Problem details →
Your answer should be one number: how many lines of the records hold the string "ddca".

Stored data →
I48 (AGStecher/OMM12-Resource): octane oxidation
Organism: Bacteroides caecimuris
33 reactions and 3 genes.

1. Butanoate:CoA ligase (AMP-forming), EC 6.2.1.2, 6.2.1.3
   ATP + CoA + Butyrate → H+ + AMP + PPi + Butyryl-CoA  (cytosol)
   Genes: QQR16101_1 or QQR16574_1 or QQR19030_1

2. Palmitate:CoA ligase (AMP-forming), EC 6.2.1.2, 6.2.1.3
   ATP + CoA + Palmitate → H+ + AMP + PPi + Palmitoyl-CoA  (cytosol)
   Genes: QQR16101_1 or QQR16574_1 or QQR19030_1

3. FACOAL140(ISO), EC 6.2.1.2, 6.2.1.3
   ATP + CoA + fa1 → AMP + PPi + fa1coa  (cytosol)
   Genes: QQR16101_1 or QQR16574_1 or QQR19030_1

4. FACOAL150(anteiso), EC 6.2.1.2, 6.2.1.3
   ATP + CoA + fa4 → AMP + PPi + fa4coa  (cytosol)
   Genes: QQR16101_1 or QQR16574_1 or QQR19030_1

5. FACOAL150(ISO), EC 6.2.1.2, 6.2.1.3
   ATP + CoA + fa3 → AMP + PPi + fa3coa  (cytosol)
   Genes: QQR16101_1 or QQR16574_1 or QQR19030_1

6. FACOAL160(ISO), EC 6.2.1.2, 6.2.1.3
   ATP + CoA + fa6 → AMP + PPi + fa6coa  (cytosol)
   Genes: QQR16101_1 or QQR16574_1 or QQR19030_1

7. FACOAL170(anteiso), EC 6.2.1.2, 6.2.1.3
   ATP + CoA + fa12 → AMP + PPi + fa12coa  (cytosol)
   Genes: QQR16101_1 or QQR16574_1 or QQR19030_1

8. FACOAL170(ISO), EC 6.2.1.2, 6.2.1.3
   ATP + CoA + fa11 → AMP + PPi + fa11coa  (cytosol)
   Genes: QQR16101_1 or QQR16574_1 or QQR19030_1

9. acyl-coenzyme A ligase, EC 6.2.1.2, 6.2.1.3
   ATP + CoA + Myristic acid → H+ + AMP + PPi + Myristoyl-CoA  (cytosol)
   Genes: QQR16101_1 or QQR16574_1 or QQR19030_1

10. fatty-acid-CoA ligase (decanoate transport via vectoral Co-A coupling), EC 6.2.1.2, 6.2.1.3
   ATP [cytosol] + CoA [cytosol] + H+ [extracellular space] + Decanoate [extracellular space] → 2 H+ [cytosol] + AMP [cytosol] + PPi [cytosol] + Decanoyl-CoA [cytosol]
   Genes: QQR16101_1 or QQR16574_1 or QQR19030_1

11. fatty-acid-CoA ligase (dodecanoate transport via vectoral Co-A coupling), EC 6.2.1.2, 6.2.1.3
   ATP [cytosol] + CoA [cytosol] + H+ [extracellular space] + ddca [extracellular space] → 2 H+ [cytosol] + AMP [cytosol] + PPi [cytosol] + Lauroyl-CoA [cytosol]
   Genes: QQR16101_1 or QQR16574_1 or QQR19030_1

12. fatty-acid-CoA ligase (tetradecanoate transport via vectoral Co-A coupling), EC 6.2.1.2, 6.2.1.3
   ATP [cytosol] + CoA [cytosol] + H+ [extracellular space] + Myristic acid [extracellular space] → 2 H+ [cytosol] + AMP [cytosol] + PPi [cytosol] + Myristoyl-CoA [cytosol]
   Genes: QQR16101_1 or QQR16574_1 or QQR19030_1

13. fatty-acid-CoA ligase (tetradecenoate transport via vectoral Co-A coupling), EC 6.2.1.2, 6.2.1.3
   ATP [cytosol] + CoA [cytosol] + H+ [extracellular space] + tetradecenoate [extracellular space] → H+ [cytosol] + AMP [cytosol] + PPi [cytosol] + Tetradecenoyl-CoA [cytosol]
   Genes: QQR16101_1 or QQR16574_1 or QQR19030_1

14. fatty-acid-CoA ligase (hexadecanoate transport via vectoral Co-A coupling), EC 6.2.1.2, 6.2.1.3
   ATP [cytosol] + CoA [cytosol] + H+ [extracellular space] + Palmitate [extracellular space] → 2 H+ [cytosol] + AMP [cytosol] + PPi [cytosol] + Palmitoyl-CoA [cytosol]
   Genes: QQR16101_1 or QQR16574_1 or QQR19030_1

15. fatty-acid-CoA ligase (hexadecenoate transport via vectoral Co-A coupling), EC 6.2.1.2, 6.2.1.3
   ATP [cytosol] + CoA [cytosol] + H+ [extracellular space] + hexadecenoate [extracellular space] → H+ [cytosol] + AMP [cytosol] + PPi [cytosol] + Hexadecenoyl-CoA [cytosol]
   Genes: QQR16101_1 or QQR16574_1 or QQR19030_1

16. fatty-acid-CoA ligase (octadecanoate transport via vectoral Co-A coupling), EC 6.2.1.2, 6.2.1.3
   ATP [cytosol] + CoA [cytosol] + H+ [extracellular space] + ocdca [extracellular space] → 2 H+ [cytosol] + AMP [cytosol] + PPi [cytosol] + strcoa [cytosol]
   Genes: QQR16101_1 or QQR16574_1 or QQR19030_1

17. fatty-acid-CoA ligase (octadecenoate transport via vectoral Co-A coupling), EC 6.2.1.2, 6.2.1.3
   ATP [cytosol] + CoA [cytosol] + H+ [extracellular space] + octadecenoate [extracellular space] → H+ [cytosol] + AMP [cytosol] + PPi [cytosol] + Octadecenoyl-CoA [cytosol]
   Genes: QQR16101_1 or QQR16574_1 or QQR19030_1

18. fatty-acid-CoA ligase (hexanoate transport via vectoral Co-A coupling), EC 6.2.1.2, 6.2.1.3
   ATP [cytosol] + CoA [cytosol] + H+ [extracellular space] + Hexanoate [extracellular space] → 2 H+ [cytosol] + AMP [cytosol] + PPi [cytosol] + Hexanoyl-CoA [cytosol]
   Genes: QQR16101_1 or QQR16574_1 or QQR19030_1

19. fatty-acid-CoA ligase (octanoate transport via vectoral Co-A coupling), EC 6.2.1.2, 6.2.1.3
   ATP [cytosol] + CoA [cytosol] + H+ [extracellular space] + octanoate [extracellular space] → 2 H+ [cytosol] + AMP [cytosol] + PPi [cytosol] + Octanoyl-CoA [cytosol]
   Genes: QQR16101_1 or QQR16574_1 or QQR19030_1

20. octanoyl-CoA ligase, EC 6.2.1.2, 6.2.1.3
   ATP + CoA + octanoate → H+ + AMP + PPi + Octanoyl-CoA  (cytosol)
   Genes: QQR16101_1 or QQR16574_1 or QQR19030_1

21. fatty-acid--CoA ligase (octadecynoate), EC 6.2.1.2, 6.2.1.3
   ATP + CoA + octadecynoate → AMP + PPi + Octadecynoyl-CoA  (cytosol)
   Genes: QQR16101_1 or QQR16574_1 or QQR19030_1

22. acyl-coenzyme A ligase, EC 6.2.1.2, 6.2.1.3
   ATP + CoA + ocdca → H+ + AMP + PPi + strcoa  (cytosol)
   Genes: QQR16101_1 or QQR16574_1 or QQR19030_1

23. acyl-coenzyme A ligase, EC 6.2.1.2, 6.2.1.3
   ATP + CoA + ddca → H+ + AMP + PPi + Lauroyl-CoA  (cytosol)
   Genes: QQR16101_1 or QQR16574_1 or QQR19030_1

24. fatty-acid--CoA ligase (decanoate), peroxisomal, EC 6.2.1.2, 6.2.1.3
   ATP + CoA + Decanoate → H+ + AMP + PPi + Decanoyl-CoA  (cytosol)
   Genes: QQR16101_1 or QQR16574_1 or QQR19030_1

25. fatty-acid--CoA ligase (Iso-C16:1), EC 6.2.1.2, 6.2.1.3
   ATP + CoA + Fatty acid (Iso-C16:1) ⇌ H+ + AMP + PPi + Iso-C16:1 CoA  (cytosol)
   Genes: QQR16101_1 or QQR16574_1 or QQR19030_1

26. fatty-acid--CoA ligase (anteiso-C17:1), EC 6.2.1.2, 6.2.1.3
   ATP + CoA + Fatty acid (Anteiso-C17:1) ⇌ H+ + AMP + PPi + Anteiso-C17:1 CoA  (cytosol)
   Genes: QQR16101_1 or QQR16574_1 or QQR19030_1

27. fatty-acid--CoA ligase (Iso-C17:1), EC 6.2.1.2, 6.2.1.3
   ATP + CoA + Fatty acid (Iso-C17:1) ⇌ H+ + AMP + PPi + Iso-C17:1 CoA  (cytosol)
   Genes: QQR16101_1 or QQR16574_1 or QQR19030_1

28. fatty-acid--CoA ligase (Iso-C14:0), EC 6.2.1.2, 6.2.1.3
   ATP + CoA + fa1 → AMP + PPi + Iso-C14:0 CoA  (cytosol)
   Genes: QQR16101_1 or QQR16574_1 or QQR19030_1

29. fatty-acid--CoA ligase (anteiso-C15:0), EC 6.2.1.2, 6.2.1.3
   ATP + CoA + fa4 → AMP + PPi + Anteiso-C15:0 CoA  (cytosol)
   Genes: QQR16101_1 or QQR16574_1 or QQR19030_1

30. fatty-acid--CoA ligase (Iso-C15:0), EC 6.2.1.2, 6.2.1.3
   ATP + CoA + fa3 → AMP + PPi + Iso-C15:0 CoA  (cytosol)
   Genes: QQR16101_1 or QQR16574_1 or QQR19030_1

31. fatty-acid--CoA ligase (Iso-C16:0), EC 6.2.1.2, 6.2.1.3
   ATP + CoA + fa6 → AMP + PPi + Iso-C16:0 CoA  (cytosol)
   Genes: QQR16101_1 or QQR16574_1 or QQR19030_1

32. fatty-acid--CoA ligase (Iso-C17:0), EC 6.2.1.2, 6.2.1.3
   ATP + CoA + fa11 → AMP + PPi + Iso-C17:0 CoA  (cytosol)
   Genes: QQR16101_1 or QQR16574_1 or QQR19030_1

33. acyl coa transferase (c18:1(c9)), EC 6.2.1.2, 6.2.1.3
   ATP + CoA + Oleate → H+ + AMP + PPi + cis-octadec-9-enoyl-coa  (cytosol)
   Genes: QQR16101_1 or QQR16574_1 or QQR19030_1

Genes: QQR16101_1, QQR16574_1, QQR19030_1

Answer to the exercise →
2